■ Exercise material ■
Transcription factor: HOXB4 (homeobox B4)
Species: Homo sapiens
Database: ChEA3 tissue library, hematopoietic
Content: genes co-expressed with the factor in samples of this tissue

Co-expressed genes (300):
HOXB3, ATP5MC1P1, CYP4F23P, BOLA2P3, WASF4P, NKX2-3, HOXB2, BTBD6P1, TDGP1, DPRXP3, RP11-20L24.1, CTD-2054H24.1, HOXB9, HOXB6, COL4A5, FOXC1, MRPL58, RPL6P12, OVCA2, HOXB8, RP11-73M18.11, DOHH, FAM131B, NT5DC2, GS1-393G12.13,
VIM, USP20, PPP1R14A, BOLA2P1, FAM204CP, REEP6, BAHCC1, HOXA6, RP11-812E19.13, HOXB1, RPL12, OR2AT2P, SELENOWP1, CRIPTOP7, VWA1, ELF1, RP11-82O2.2, UNC119, PSEN2, KRT3, ADAMTS14, TRIM3, RPL31P41, HOXA5, ATP8B4,
CNTF, PRAME, TRGV6, RP11-360K13.2, CTD-2542C24.9, RP11-61G24.1, OR9G1, ZNF697, RP11-496I2.4, EIF4E1B, BSNDP3, AC092421.1, CTD-2302A16.2, MAGEA12, DMXL2, MAGEA9B, VSIG10L, MED15, PAICSP7, RPS24, SNRPBP1, KDM5C, HOXA9, RP11-34P13.15, RPL26,
FGF10, KRT18P13, GNAQ, MBOAT7, SPNS2, SPN, MAGEA6, KCNK5, ALDH1A2, CYP4F9P, BAIAP2, CHPF2, MAPK15, H2BC21, PIEZO1, TCAF2, ZNF768, GRIK5, CASP9, PTP4A3, GAGE2A, TMUB1, MAGEA2B, MAGEA2, COLGALT2,
KRT9, CT45A10, SLC38A10, PPP1R26, AMBRA1, IQSEC2, ITPR2, SCYL1, KSR1, VARS1, KISS1R, GAGE12F, GAGE12G, ARHGEF2, RAD1P2, SLC4A2, RHPN1, KRT17P6, H1-10, ZNF415P1, CARD9, ETS2, MTOR, MAGEC1, RPL10A,
LRRC72, RHOXF2, YDJC, AC007238.1, IRX5, RP11-315D13.1, UNC13D, SELENOP, RPL23AP42, CLIC1, HNRNPL, GNA15, S100A1, PRDM16, TBC1D20, BCL2L12, EEF2, CPXM1, SPATC1L, LTK, IFI27L1, ELK1, RP11-539D10.2, AKT1, MTA1,
UBE2E1, FZD3, RHOC, KRT17P2, ANXA1, RP11-438P9.1, AGPS-DT, ZNF598, AC007237.2, F11R, RPL35P6, SNCG, ABHD2, FGF21, HJV, MRPL22, HOXB5, HHEX, RPS6KA4, BCKDK, RPL11, RPL32P34, CCDC106, TRIM77BP, RPL17,
RP11-560O20.1, RP13-77O11.8, SSX15P, LZTS2, CT45A5, GAD2, CDHR5, IGF2BP2, PKP3, NOTUM, HOXA7, GDPD3, MARCKSL1P1, LZTR1, DDX31, TBC1D9B, RPL32, CLIP2, DVL1, AC012512.1, MAGEA3, OPLAH, HOMER3, PIM1, SLC9A9,
GAGE2E, PPM1F, IGHD3-10, CTC-360G5.8, CFD, RALGDS, MGAT4B, KLK13, CTC-471F3.5, RP11-666F17.2, PI4KA, NENF, GRIN2C, RPL27, PGAP3, RP11-111A24.2, DLG4, CSAG1, AK2, RP11-325L12.5, CAD, PCSK4, KLF3P1, SDF4, ITPKA,
TAGLN2, TRAF7, KRABD2, EIF3I, ISYNA1, HSPB1P2, HEPH, RGCC, ZNF384, RAB1B, ZFYVE27, PLCB3, MAGEB2, RP11-19P22.10, PA2G4P3, PPP1R35, MAGEB1, RCC2, RPS10, ZNF628, RP11-467P22.5, UBE2M, RPL4, ST3GAL4, ACTN4,
WASH6P, RP11-540B6.2, NUDC, OR51B4, MYRF, LONP1, RP11-361A21.3, TMEM164, SPRR2D, TLNRD1, ABCB10P4, VENTXP3, ADAMTSL4, OSBPL5, SUSD1, H2BC20P, H1-2, MAGEL2, CCDC116, ZNF787, CAT, SPO11, PGBD4P8, RFPL4B, FOXL2,
HERC2P11, PRRC2A, PLCG2, FDXR, PSAT1P2, TNK1, CTD-2561J22.1, NOC2L, TNRC18, H2AC6, CT55, ESYT1, RPS7, PLBD2, ZNF219, GAGE12C, GAGE12D, TMEM247, FBXL19, ICAM5, CTAG2, RPL10, RPS7P13, NAA11, RP11-622O11.5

■ Required action ■
Search the records above for the string "factor". Report each line that has it.

■ Answer to this exercise ■
Transcription factor: HOXB4 (homeobox B4)
Content: genes co-expressed with the factor in samples of this tissue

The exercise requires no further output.